• DESCRIPTION OF THE TASK: Every entry must be echoed exactly.

• GIVEN ENTRIES:
negative regulation of microtubule depolymerization
Arabidopsis thaliana, Gene Ontology annotations

Any process that stops, prevents, or reduces the frequency, rate or extent of microtubule depolymerization; prevention of depolymerization of a microtubule can result from binding by 'capping' at the plus end (e.g. by interaction with another cellular protein of structure) or by exposing microtubules to a stabilizing drug such as taxol.

Identifier: GO:0007026
Synonyms: down regulation of microtubule depolymerization; down-regulation of microtubule depolymerization; downregulation of microtubule depolymerization; microtubule stabilization; negative regulation of microtubule disassembly
Parent terms: is a negative regulation of microtubule polymerization or depolymerization; is a regulation of microtubule depolymerization; is a negative regulation of protein depolymerization; is a negative regulation of supramolecular fiber organization
Regulates: negatively regulates microtubule depolymerization
Aspect: biological process
Evidence codes: IMP mutant phenotype

Genes annotated directly (1):
- CLASP (CLIP-associated protein): involved in, IMP PMID:17873093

• ANSWER SECTION:
negative regulation of microtubule depolymerization
Arabidopsis thaliana, Gene Ontology annotations

Any process that stops, prevents, or reduces the frequency, rate or extent of microtubule depolymerization; prevention of depolymerization of a microtubule can result from binding by 'capping' at the plus end (e.g. by interaction with another cellular protein of structure) or by exposing microtubules to a stabilizing drug such as taxol.

Identifier: GO:0007026
Synonyms: down regulation of microtubule depolymerization; down-regulation of microtubule depolymerization; downregulation of microtubule depolymerization; microtubule stabilization; negative regulation of microtubule disassembly
Parent terms: is a negative regulation of microtubule polymerization or depolymerization; is a regulation of microtubule depolymerization; is a negative regulation of protein depolymerization; is a negative regulation of supramolecular fiber organization
Regulates: negatively regulates microtubule depolymerization
Aspect: biological process
Evidence codes: IMP mutant phenotype

Genes annotated directly (1):
- CLASP (CLIP-associated protein): involved in, IMP PMID:17873093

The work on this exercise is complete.